Depuis deux ans, le Liban connaît une vague d’abandon de chiens sans précédent. Selon plusieurs ONG, quelque 40 000 chiens et chats sont en errance.
«Pour chaque chien acheminé au Canada, cinquante autres ne trouvent pas un abri au Liban.» Depuis déjà un an, Nada, sauveteuse indépendante, s’est trouvée une nouvelle mission. Celle de sauver des chiens abandonnés dans la rue au vu de la crise économique en leur trouvant un nouvel abri au Canada. Une mission qui, estime-t-elle, est perdue d’avance «puisqu’il est impossible de les sauver tous». «C’est une déferlante impossible à gérer», lâche-t-elle sur un ton défaitiste. Un cri désespéré que lancent d’ailleurs tous les sauveteurs de chiens dans le pays.
Depuis deux ans, le Liban connaît une vague d’abandon de chiens sans précédent. En cause, certes la crise économique, mais aussi «la mentalité de nombreuses personnes pour qui le chien est une commodité» et «l’absence de tout sens responsabilité chez des Libanais dans différents domaines». «Les animaux domestiques en paient le prix», se désole Nada. Un constat terrible pour les sauveteurs: «L’animal n’est qu’un bien dont on peut disposer comme d’un objet.»
Errance et abandon
Pour beaucoup, le fait de stériliser un chien est «haram». Il ne faut pas jouer avec la nature. Souvent, ce sont ces mêmes personnes qui abandonnent très facilement leurs canins. Or une chienne fait deux portées par an. Ce qui laisse des dizaines de chiots supplémentaires dans la rue. Les abandons ne sont qu’une des raisons pour lesquelles le Liban souffre d’une population de plusieurs dizaines de milliers de chiens errants.
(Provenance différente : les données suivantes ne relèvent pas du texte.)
# CBX6 (chromobox 6)

Organism: Homo sapiens
Source: ChIP-Atlas target genes
Method: ChIP-seq peaks within 5 kb of the transcription start site, averaged over public experiments; at most 1,000 genes are listed

Genes ranked by mean peak score (158):
RGPD2, RGPD1, MTRNR2L2, MSH3, DHFR, MTRNR2L10, MTRNR2L8, EMILIN2, MTRNR2L9, MTRNR2L6, MTRNR2L1, MAMDC2, TAL1, NGB, LEMD2, TLX2, C1orf198, DUX4, CCDC174, FARSA, CALR, LHX6, DMBX1, SCML1, PRKCSH,
ODAD3, MAFA, NR5A1, SLC6A20, SEC16B, PCIF1, VSX2, TMEM88, ALX3, NAA38, CYB5D1, TMEFF2, HNF1B, SP6, TMOD1, STRIP1, KRT36, GATA6, TSSK6, NDUFA13, ISG15, AGRN, GTPBP6, LHX8, FOXB2,
VAT1L, SPAAR, FOXI3, C16orf89, PSMB4, ALX1, TMEM216, POU3F1, RAB6A, COL23A1, SFRP2, PRR20E, PRR20D, PRR20C, PRR20B, PRR20A, UQCRH, LRRC41, PTMA, TLX3, PSMB6, CBX2, PRDM6, ALDH1A2, DNM2,
KLF14, HOXD13, HOXD12, MECOM, CLDN10, BARX1, SLMAP, NR6A1, PAX5, GNAL, IGF2BP3, SETDB2, CAB39L, RAB7A, PITX1, BAMBI, ATP5MF-PTCD1, ATP5MF, MCIDAS, CCNO, DCT, SART3, NUDT13, LTA4H, ISCU,
GFI1, TCF21, HOXD11, ZNF649, ZNF350, MAD1L1, NKX2-3, OPRL1, LKAAEAR1, EMX1, POLR2J3, CRK, PIH1D1, ALDH16A1, TRIM36, SLX4IP, MKKS, IGF1R, TPTEP2-CSNK1E, MAP1LC3B, FBXO31, SPATC1L, GLB1L3, CCDC124, PAX8,
LGR6, MAK, ILF2, OLIG3, GATA2, FBXO38, IL17D, EVX2, NDUFS7, ISL2, PRMT5, RAG2, IFTAP, WRAP73, TP73, RAB11A, KCTD1, MEOX2, CIAO3, RPS27, RAB13, ATF3, CXXC1, LHX9, DLX4,
FBXW10B, POU3F2, NUFIP2, POLR3E, FRAT2, TOM1L2, DRC3, SZRD1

Il n’existe pas de statistiques officielles sur leur nombre. Selon plusieurs ONG, ils seraient quelque 40.000 chiens et chats errants. Un chiffre qui englobe autant les animaux nés en errance et vivant dans la rue que ceux domestiques abandonnés. Un chiffre énorme si l’on considère la petite superficie du pays et sa grande urbanisation.
Le manque d’une législation claire en matière de contrôle de population d’animaux domestiques (pas d’obligation de stérilisation, pas de contrôle de vaccins, pas d’obligation d’inscription auprès de la municipalité…) permet aux municipalités et individus d’en disposer à leur guise: tueries en masse par poison ou par tirs. Les cas se répètent chaque année et occupent de plus en plus la une des médias.
Cette solution n’est pas efficace. Elle est même dangereuse. Essentiellement parce qu’il faut plus qu’un coup de fusil pour tuer un chien. Détailler les méthodes de tueries est assez gore et implique un effort qui rend de se débarrasser des chiens est trop souvent prémédité. De plus, un chien blessé, terrorisé, qui lutte pour sa survie, risque d’être dangereux.
Que disent les sauveteurs?
Les pages Facebook pour les adoptions et sauvetages de chiens se sont multipliées de manière exponentielle ces dernières années. De plus, tous les jours les sauveteurs et les ONG reçoivent des dizaines d’appels à l’aide pour des cas qui vont des plus bénins aux plus violents.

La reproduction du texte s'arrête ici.